C’est une thématique qui nous passionne et que nous avons déjà eu l’occasion d’aborder plusieurs fois. Comment rendre plus vertueuse l’industrie de la prise d’escalade ? Des prises recyclées et recyclables aux initiatives de production de prises à base de champignons comme le propose la start up allemande MAD, en passant par l’analyse du cycle de vie d’un bloc, c’est un sujet qui nous intrigue et nous passionne. Aujourd’hui, nous partons à la rencontre d’Andreas Trunz, créateur de RSTTR, Resetter Climbing. Une marque innovante qui utilise une résine biosourcée.
Andreas, pour commencer, qui es-tu en tant que grimpeur et d’où tu viens ?
Je viens de l’Alpstein appenzellois, en Suisse orientale, un massif qui m’a façonné comme grimpeur et comme personne. Je préfère le trad’ et les grandes voies, les itinéraires où tu passes la journée entière dehors, parfois loin de tout, avec ce mélange d’engagement, de lecture du rocher et de décisions à prendre en permanence. J’aime ouvrir des grandes voies. Et je vois d’ailleurs un parallèle évident entre mon goût pour cette activité et mon attirance pour l’innovation dans l’entreprenariat.

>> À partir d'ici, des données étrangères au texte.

Thiosulfate <=> Sulfite. Thiosulfate + Cyanide ion <=> Sulfite + Thiocyanate (R01931, EC 2.8.1.1). Catalysed by thiosulfate/3-mercaptopyruvate sulfurtransferase: sseA.
Adenosine <=> Adenine. Adenosine + Orthophosphate <=> Adenine + alpha-D-Ribose 1-phosphate (R01561, EC 2.4.2.1). Catalysed by purine-nucleoside/S-methyl-5'-thioadenosine phosphorylase / adenosine deaminase: RHAL1_03135.
AMP <=> Adenine. AMP + Diphosphate <=> Adenine + 5-Phospho-alpha-D-ribose 1-diphosphate (R00190, EC 2.4.2.7). Catalysed by adenine phosphoribosyltransferase: apt (RHAL1_00117).
ATP <=> AMP. ATP + H2O <=> AMP + Diphosphate (R00087, EC 3.6.1.9). Catalysed by nucleoside triphosphate diphosphatase: mazG.
ATP <=> 3',5'-Cyclic AMP. ATP <=> 3',5'-Cyclic AMP + Diphosphate (R00089, EC 4.6.1.1). Catalysed by adenylate cyclase: RHAL1_02447, RHAL1_03193.
3',5'-Cyclic AMP <=> AMP. 3',5'-Cyclic AMP + H2O <=> AMP (R00191, EC 3.1.4.53). Catalysed by 3',5'-cyclic-AMP phosphodiesterase: RHAL1_02495.
dATP <=> dADP. dATP + Pyruvate <=> dADP + Phosphoenolpyruvate (R01138, EC 2.7.1.40). Catalysed by pyruvate kinase: pyk.
dADP <=> dAMP. ATP + dAMP <=> ADP + dADP (R01547, EC 2.7.4.3). Catalysed by adenylate kinase: adk.
dAMP <=> Deoxyadenosine. dAMP + H2O <=> Deoxyadenosine + Orthophosphate (R02088, EC 3.1.3.5, 3.1.3.89). Catalysed by 5'/3'-nucleotidase: surE; 5'-nucleotidase: RHAL1_01267.
Dimethyl sulfone <=> Methanesulfonic acid. Dimethyl sulfone + 2 Reduced FMN + 2 Oxygen <=> Methanesulfonic acid + Formaldehyde + 2 FMN + 2 H2O (R10203, EC 1.14.14.35). Catalysed by dimethylsulfone monooxygenase: RHAL1_01402.
Methanesulfonic acid <=> Sulfite. Methanesulfonic acid + Reduced FMN + Oxygen <=> FMN + Sulfite + H2O + Formaldehyde (R10206, EC 1.14.14.34, 1.14.14.5). Catalysed by FMN reductase: msuE (RHAL1_01401); alkanesulfonate monooxygenase: RHAL1_02405, ssuD (RHAL1_02409).
Cob(I)yrinate a,c diamide <=> Adenosyl cobyrinate a,c diamide. Cob(I)yrinate a,c diamide + ATP <=> Adenosyl cobyrinate a,c diamide + Triphosphate (R05220, EC 2.5.1.17). Catalysed by cob(I)alamin adenosyltransferase: RHAL1_00089; cob(I)alamin adenosyltransferase: cobO.
Phytyl diphosphate <=> Geranylgeranyl diphosphate. Geranylgeranyl diphosphate + 3 H+ + 3 NADPH <=> Phytyl diphosphate + 3 NADP+ (R02063, EC 1.3.1.83). Catalysed by geranylgeranyl diphosphate/geranylgeranyl-bacteriochlorophyllide a reductase: bchP (RHAL1_00139).
1-(5'-Phosphoribosyl)-5-amino-4-imidazolecarboxamide <=> 5-Amino-4-imidazolecarboxyamide. 1-(5'-Phosphoribosyl)-5-amino-4-imidazolecarboxamide + Diphosphate <=> 5-Amino-4-imidazolecarboxyamide + 5-Phospho-alpha-D-ribose 1-diphosphate (R04378, EC 2.4.2.7). Catalysed by adenine phosphoribosyltransferase: apt.
Hypoxanthine <=> Adenine. Adenine + H2O <=> Hypoxanthine + Ammonia (R01244, EC 3.5.4.2). Catalysed by adenine deaminase: ade (RHAL1_01319).
all-trans-Neurosporene <=> Chloroxanthin. all-trans-Neurosporene + H2O <=> Chloroxanthin (R07532, EC 4.2.1.131). Catalysed by carotenoid 1,2-hydratase: RHAL1_03019.
Chloroxanthin <=> 3,4-Dihydrospheroidene. Chloroxanthin + S-Adenosyl-L-methionine <=> 3,4-Dihydrospheroidene + S-Adenosyl-L-homocysteine (R07533, EC 2.1.1.210). Catalysed by demethylspheroidene O-methyltransferase: crtF.
Chloroxanthin <=> Demethylspheroidene (R07534, EC 1.3.99.27). Catalysed by 1-hydroxycarotenoid 3,4-desaturase: crtD.
Demethylspheroidene <=> Spheroidene. Demethylspheroidene + S-Adenosyl-L-methionine <=> Spheroidene + S-Adenosyl-L-homocysteine (R07535, EC 2.1.1.210). Catalysed by demethylspheroidene O-methyltransferase: crtF.
Spheroidene <=> Hydroxyspheroidene. Spheroidene + H2O <=> Hydroxyspheroidene (R07536, EC 4.2.1.131). Catalysed by carotenoid 1,2-hydratase: RHAL1_03019.
Spheroidenone <=> Hydroxyspheroidenone. Spheroidenone + H2O <=> Hydroxyspheroidenone (R07539, EC 4.2.1.131). Catalysed by carotenoid 1,2-hydratase: RHAL1_03019.
Dimethylallyl diphosphate <=> tRNA containing 6-isopentenyladenosine. Dimethylallyl diphosphate + tRNA adenine <=> Diphosphate + tRNA containing 6-isopentenyladenosine (R01122, EC 2.5.1.75). Catalysed by tRNA dimethylallyltransferase: miaA (RHAL1_02763).
D-Fructose <=> D-Fructose 6-phosphate. ATP + D-Fructose <=> ADP + D-Fructose 6-phosphate (R00760, EC 2.7.1.4). Catalysed by fructokinase: RHAL1_03874.
- ATP [cytoplasm] + Glycyl-L-methionine [periplasm] + H2O [cytoplasm] -> ADP [cytoplasm] + Glycyl-L-methionine [cytoplasm] + H+ [cytoplasm] + phosphate [cytoplasm]. Glycyl-L-methionine transport via ABC system, periplasmatic, no gene assigned.
- Glycylphenylalanine [extracellular] <-> Glycylphenylalanine [periplasm]. Glycylphenylalanine diffusion extracellular to periplasm, no gene assigned.
- ATP [cytoplasm] + Glycylphenylalanine [periplasm] + H2O [cytoplasm] -> ADP [cytoplasm] + Glycylphenylalanine [cytoplasm] + H+ [cytoplasm] + phosphate [cytoplasm]. Glycyl-L-phenylalanine transport via ABC system, periplasmatic, no gene assigned.
- Glycylproline [extracellular] <-> Glycylproline [periplasm]. Glycylproline diffusion extracellular to periplasm, no gene assigned.
- ATP [cytoplasm] + Glycylproline [periplasm] + H2O [cytoplasm] -> ADP [cytoplasm] + Glycylproline [cytoplasm] + H+ [cytoplasm] + phosphate [cytoplasm]. Glycyl-L-proline transport via ABC system, periplasmatic, no gene assigned.
- Glycyl-L-tyrosine [extracellular] <-> Glycyl-L-tyrosine [periplasm]. Glycyl-L-tyrosine diffusion extracellular to periplasm, no gene assigned.
- ATP [cytoplasm] + Glycyl-L-tyrosine [periplasm] + H2O [cytoplasm] -> ADP [cytoplasm] + Glycyl-L-tyrosine [cytoplasm] + H+ [cytoplasm] + phosphate [cytoplasm]. Glycyl-L-tyrosine transport via ABC system, periplasmatic, no gene assigned.
- Glycine [extracellular] <-> Glycine [periplasm]. Glycine diffusion extracellular to periplasm, no gene assigned.
- H2O [extracellular] <-> H2O [periplasm]. Water diffusion extracellular to periplasm, no gene assigned.
- H2O [periplasm] <-> H2O [cytoplasm]. H2O Transport via Diffusion, periplasmatic, no gene assigned.
- Hydrogen sulfide [extracellular] <-> Hydrogen sulfide [periplasm]. Hydrogen sulfide diffusion extracellular to periplasm, no gene assigned.
- Hydrogen sulfide [periplasm] <-> Hydrogen sulfide [cytoplasm]. h2s transport (diffusion), periplasmatic, no gene assigned.
- L-histidine [extracellular] <-> L-histidine [periplasm]. L-histidine diffusion extracellular to periplasm, no gene assigned.
- H+ [periplasm] + L-histidine [periplasm] <-> H+ [cytoplasm] + L-histidine [cytoplasm]. L-histidine reversible transport via proton symport, periplasmatic, no gene assigned.
- Hypoxanthine [extracellular] <-> Hypoxanthine [periplasm]. Hypoxanthine diffusion extracellular to periplasm, no gene assigned.
- Hypoxanthine [periplasm] <-> Hypoxanthine [cytoplasm]. Hypoxanthine Transport, periplasmatic, no gene assigned.
- H+ [extracellular] <-> H+ [periplasm]. proton diffusion extracellular to periplasm, no gene assigned.
- L-isoleucine [extracellular] <-> L-isoleucine [periplasm]. L-isoleucine diffusion extracellular to periplasm, no gene assigned.
- H+ [periplasm] + L-isoleucine [periplasm] <-> H+ [cytoplasm] + L-isoleucine [cytoplasm]. L-isoleucine reversible transport via proton symport, periplasmatic, no gene assigned.
- potassium [extracellular] <-> potassium [periplasm]. potassium diffusion extracellular to periplasm, no gene assigned.
- potassium [periplasm] <-> potassium [cytoplasm]. potassium transport via uniport reversible (facilitated diffusion), periplasmatic, no gene assigned.
One subsystem of Ochrobactrum_SEED_model (davidarturolr/BCOM4102), a genome-scale metabolic model of an organism or community that the file does not name: 4 reactions and 7 genes.
The model file names no subsystems; reactions are grouped by the subsystem or pathway that their identifiers have in BiGG, VMH, KEGG or MetaCyc.

1. D-Galactonate hydro-lyase, EC 4.2.1.6
   D-Galactonate => H2O + 2-Dehydro-3-deoxy-D-galactonate  (cytosol_0)
   Genes: fig|6666666.757262.peg.2090 or fig|6666666.757262.peg.2090

2. ATP:2-dehydro-3-deoxy-galactonokinase, EC 2.7.1.178, 2.7.1.58
   ATP + 2-Dehydro-3-deoxy-D-galactonate <=> ADP + H+ + 2-Dehydro-3-deoxy-D-galactonate 6-phosphate  (cytosol_0)
   Genes: fig|6666666.757262.peg.2089

3. 2 dehydro 3 deoxy D galactonate 6 phosphate D glyceraldehyde 3 phosphate lyase pyruvate forming, EC 4.1.2.21, 4.1.2.55
   2-Dehydro-3-deoxy-D-galactonate 6-phosphate <=> Pyruvate + Glyceraldehyde3-phosphate  (cytosol_0)
   Genes: fig|6666666.757262.peg.2088 or fig|6666666.757262.peg.1485

4. UDPglucose 4-epimerase, EC 5.1.3.2
   UDP-glucose <=> UDP-galactose  (cytosol_0)
   Genes: fig|6666666.757262.peg.1056 or fig|6666666.757262.peg.1404 or fig|6666666.757262.peg.1473

Genes: fig|6666666.757262.peg.2090, fig|6666666.757262.peg.1056, fig|6666666.757262.peg.1404, fig|6666666.757262.peg.1473, fig|6666666.757262.peg.2089, fig|6666666.757262.peg.2088, fig|6666666.757262.peg.1485

Subsystem: Galactose metabolism
SRR9220164.asm1 (Gibbons-Lab/2021_microbiome_course_data): Fatty acid synthesis
Organism: an organism or community that the file does not name
4 reactions and 7 genes.
The model file names no subsystems; reactions are grouped by the subsystem or pathway that their identifiers have in BiGG, VMH, KEGG or MetaCyc.

1. Fatty acid biosynthesis (n-C14:1) (FASC141ACP)
   Dodecanoyl-ACP (n-C12:0ACP) + 2 H+ + Malonyl-[acyl-carrier protein] + NADPH → Acyl carrier protein + CO2 + H2O + NADP+ + Cis-tetradec-7-enoyl-[acyl-carrier protein] (n-C14:1)  (cytosol)
   Genes: (k141_237_49 and k141_237_52 and k141_26_46) or (k141_237_49 and k141_237_51 and k141_237_52 and k141_26_46)

2. B-ketoacyl synthetase (octadecanoate) (KAS13), EC 2.3.1.41
   Acetyl-CoA + 23 H+ + 8 Malonyl CoA + 16 NADPH → 8 CO2 + 9 CoA + 7 H2O + 16 NADP+ + Octadecanoate (n-C18:0)  (cytosol)
   Genes: (k141_237_49 and k141_237_51 and k141_237_52 and k141_237_53 and k141_286_35) or (k141_237_49 and k141_237_51 and k141_237_52 and k141_237_53 and k141_249_78 and k141_26_46)

3. B-ketoacyl synthetase (n-C18:1) (KAS17)
   Acetyl-CoA + 22 H+ + 8 Malonyl CoA + 15 NADPH → 8 CO2 + 9 CoA + 7 H2O + 15 NADP+ + Octadecenoate (n-C18:1)  (cytosol)
   Genes: (k141_237_49 and k141_237_51 and k141_237_52 and k141_237_53 and k141_286_35) or (k141_237_49 and k141_237_51 and k141_237_52 and k141_237_53 and k141_249_78 and k141_26_46)

4. B-ketoacyl synthetase (n-C16:1) (KAS7)
   Acetyl-CoA + 19 H+ + 7 Malonyl CoA + 13 NADPH → 7 CO2 + 8 CoA + 6 H2O + Hexadecenoate (n-C16:1) + 13 NADP+  (cytosol)
   Genes: (k141_237_49 and k141_237_51 and k141_237_52 and k141_237_53 and k141_286_35) or (k141_237_49 and k141_237_51 and k141_237_52 and k141_237_53 and k141_249_78 and k141_26_46)

Genes: k141_237_49, k141_237_52, k141_26_46, k141_237_51, k141_237_53, k141_286_35, k141_249_78
Lysine metabolism in Clostridiales bacterium mt11
Subsystem of AGORA2 Clostridiales bacterium mt11, a genome-scale metabolic model of Clostridiales bacterium mt11, version 2.01. It holds 9 reactions and 9 genes.

1. dihydrodipicolinate synthase (DHDPS), EC 4.3.3.7
   L-Aspartate 4-semialdehyde + Pyruvate -> 2,3-Dihydrodipicolinate + 2 Water + proton  (cytosol)
   Genes: BN2005_RS04030 or BN2005_RS12215

2. dihydrodipicolinate reductase (NADPH) (DHDPRy), EC 1.3.1.26
   2,3-Dihydrodipicolinate + proton + Nicotinamide adenine dinucleotide phosphate - reduced -> Nicotinamide adenine dinucleotide phosphate + 2,3,4,5-Tetrahydrodipicolinate  (cytosol)
   Genes: BN2005_RS12220

3. diaminopimelate dehydrogenase (DAPDH)
   2 proton + Nicotinamide adenine dinucleotide phosphate - reduced + Ammonium + 2,3,4,5-Tetrahydrodipicolinate -> meso-2,6-Diaminoheptanedioate + Nicotinamide adenine dinucleotide phosphate  (cytosol)

4. diaminopimelate decarboxylase (DAPDC), EC 4.1.1.20
   meso-2,6-Diaminoheptanedioate + proton -> Carbon dioxide + L-lysine  (cytosol)
   Genes: BN2005_RS11415

5. Lysine 2,3-aminomutase (EC 5.4.3.2) (LYSAM)
   L-lysine <-> (3S)-3,6-Diaminohexanoate  (cytosol)
   Genes: BN2005_RS03800

6. (3S)-3,6-Diaminohexanoate 5,6-aminomutase (36DAHXI), EC 5.4.3.3
   (3S)-3,6-Diaminohexanoate <-> (3S,5S)-3,5-Diaminocaproate  (cytosol)
   Genes: BN2005_RS03820 or BN2005_RS03815

7. 2,3,4,5-Tetrahydrodipicolinate:NAD+ oxidoreductase (THDPOR)
   Nicotinamide adenine dinucleotide + 2,3,4,5-Tetrahydrodipicolinate <-> 2,3-Dihydrodipicolinate + proton + Nicotinamide adenine dinucleotide - reduced  (cytosol)
   Genes: BN2005_RS12220

8. L-2-Amino-6-oxopimelate conversion to 2,3,4,5-Tetrahydrodipicolinate (spontaneous) (L2A6ODs)
   L-2-Amino-6-oxopimelate -> Water + proton + 2,3,4,5-Tetrahydrodipicolinate  (cytosol)

9. succinyl-diaminopimelate desuccinylase (SDPDS), EC 3.5.1.18
   Water + N-Succinyl-LL-2,6-diaminoheptanedioate -> LL-2,6-Diaminoheptanedioate + Succinate  (cytosol)
   Genes: BN2005_RS12130 or BN2005_RS13010
Cardiolipin Biosynthesis CL(10:0/i-12:0/23:0/23:0) (SMP0180329)

Organism: Homo sapiens
Category: Metabolic

Description
Cardiolipin (CL) is an important component of the inner mitochondrial membrane where it constitutes about 20% of the total lipid composition. It is essential for the optimal function of numerous enzymes that are involved in mitochondrial energy metabolism (Wikipedia). Cardiolipin biosynthesis occurs mainly in the mitochondria, but there also exists an alternative synthesis route for CDP-diacylglycerol that takes place in the endoplasmic reticulum. This second route may supplement this pathway. All membrane-localized enzymes are coloured dark green in the image. First, dihydroxyacetone phosphate (or glycerone phosphate) from glycolysis is used by the cytosolic enzyme glycerol-3-phosphate dehydrogenase [NAD(+)] to synthesize sn-glycerol 3-phosphate. Second, the mitochondrial outer membrane enzyme glycerol-3-phosphate acyltransferase esterifies an acyl-group to the sn-1 position of sn-glycerol 3-phosphate to form 1-acyl-sn-glycerol 3-phosphate (lysophosphatidic acid or LPA). Third, the enzyme 1-acyl-sn-glycerol-3-phosphate acyltransferase converts LPA into phosphatidic acid (PA or 1,2-diacyl-sn-glycerol 3-phosphate) by esterifying an acyl-group to the sn-2 position of the glycerol backbone. PA is then transferred to the inner mitochondrial membrane to continue cardiolipin synthesis. Fourth, magnesium-dependent phosphatidate cytidylyltransferase catalyzes the conversion of PA into CDP-diacylglycerol. Fifth, CDP-diacylglycerol--glycerol-3-phosphate 3-phosphatidyltransferase synthesizes phosphatidylglycerophosphate (PGP). Sixth, phosphatidylglycerophosphatase and protein-tyrosine phosphatase dephosphorylates PGP to form phosphatidylglycerol (PG). Last, cardiolipin synthase catalyzes the synthesis of cardiolipin by transferring a phosphatidyl group from a second CDP-diacylglycerol to PG. It requires a divalent metal cation cofactor.

References
PMID 16678169, PMID 21173190, PMID 22409430, PMID 16460752, PMID 24549054, PMID 7772607, PMID 14702039, PMID 17974005
## Modules complete in this genome
* Serine biosynthesis, glycerate-3P => serine (M00020)
* Cysteine biosynthesis, serine => cysteine (M00021)
* Citrate cycle, first carbon oxidation, oxaloacetate => 2-oxoglutarate (M00010)
* Citrate cycle, second carbon oxidation, 2-oxoglutarate => oxaloacetate (M00011)
* Glyoxylate cycle (M00012)
* Glycolysis, core module involving three-carbon compounds (M00002)
* Pentose phosphate pathway (Pentose phosphate cycle) (M00004)
* PRPP biosynthesis, ribose-5P => PRPP (M00005)
* Pentose phosphate pathway, oxidative phase, glucose-6P => ribulose-5P (M00006)
* Glycolysis (Embden-Meyerhof pathway), glucose => pyruvate (M00001)
* Pentose phosphate pathway, non-oxidative phase, fructose-6P => ribose-5P (M00007)
* Citrate cycle (TCA cycle, Krebs cycle) (M00009)
* Glycine cleavage system (M00621)
* Phosphate acetyltransferase-acetate kinase pathway, acetyl-CoA => acetate (M00579)
* CAM (Crassulacean acid metabolism), dark (M00168)
* Pyruvate oxidation, pyruvate => acetyl-CoA (M00307)
One subsystem of KBase model GCF_000632985.1, a genome-scale metabolic model of Neorickettsia helminthoeca str. Oregon: 4 reactions.
The model file names no subsystems; reactions are grouped by the subsystem or pathway that their identifiers have in BiGG, VMH, KEGG or MetaCyc.

1. dTTP:alpha-D-glucose-1-phosphate thymidylyltransferase, EC 2.7.7.24
   Glucose-1-phosphate + TTP -> PPi + dTDPglucose  (cytosol)

2. dTDPglucose 4,6-hydro-lyase, EC 4.2.1.46
   dTDPglucose -> H2O + dTDP-4-oxo-6-deoxy-D-glucose  (cytosol)

3. dTDP-4-dehydro-6-deoxy-D-glucose 3,5-epimerase, EC 5.1.3.13
   dTDP-4-oxo-6-deoxy-D-glucose -> dTDP-4-oxo-L-rhamnose  (cytosol)

4. dTDP-6-deoxy-L-mannose:NADP+ 4-oxidoreductase, EC 1.1.1.133
   NADPH + H+ + dTDP-4-oxo-L-rhamnose -> NADP + dTDP-rhamnose  (cytosol)

Subsystem: Streptomycin biosynthesis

Je ne me considère pas comme un grimpeur particulièrement talentueux ni très fort physiquement. Mais j’adore aller voir ce qu’il y a derrière le prochain ressaut, imaginer une ligne là où, a priori, il n’y en a pas. Cette curiosité m’a aussi amené très tôt à l’escalade. Y compris en salle : j’ai vécu son développement depuis la fin des années 90. D’abord comme ouvreur bénévole. Puis professionnellement dans une salle commerciale de bloc.
Entrons dans le vif du sujet : qu’est-ce que RSTTR, Resetter Climbing ?
Resetter Climbing, RSTTR pour les intimes, développe des prises d’escalade non polissables à partir d’un matériau sans plastique. Donc sans recours à la pétrochimie. Toutes nos prises sont fabriquées dans ce matériau à base de minéraux, comme le sable, ainsi que de liants biosourcés, que nous appelons SandCore, entièrement dépourvu de composants fossiles et de toxiques.
L’idée principale, c’est d’offrir une texture qui reste durablement identique, avec une sensation naturelle, un toucher proche du grès. Tout en réduisant de façon radicale l’empreinte environnementale par rapport aux prises classiques en polyuréthane.

Exit le PU, donc ?
Le polyuréthane a une empreinte écologique et toxicologique vraiment problématique, ce qui surprend encore beaucoup de monde. Si tu combines cela avec la courte durée de vie de la texture, tu obtiens un énorme gaspillage de ressources : des tonnes de prises produites, transportées, puis mises au rebut parce qu’elles sont devenues trop lisses pour être intéressantes à grimper.
Je ne suis pas un “haineux du plastique” par définition. Pour les cordes d’escalade par exemple, je suis très content des performances des polymères modernes, en termes de résistance, de poids, de longévité. Le PU aussi a d’innombrables applications où aucun autre matériau ne rivalise vraiment… Mais les prises d’escalade n’en font clairement pas partie !
Le PU est léger, stable en couleur et se fend moins facilement que le polyester, c’est vrai. Mais ces avantages se paient par un gros inconvénient sur un point essentiel pour les grimpeurs : le toucher. L’adhérence provient uniquement de la texture de surface, qui va se patiner très rapidement. Surtout avec les passages répétés des grimpeurs. Dans les grosses salles, la texture des prises en PU peut être morte au bout de quatre semaines ! Complètement ouf quand on y pense…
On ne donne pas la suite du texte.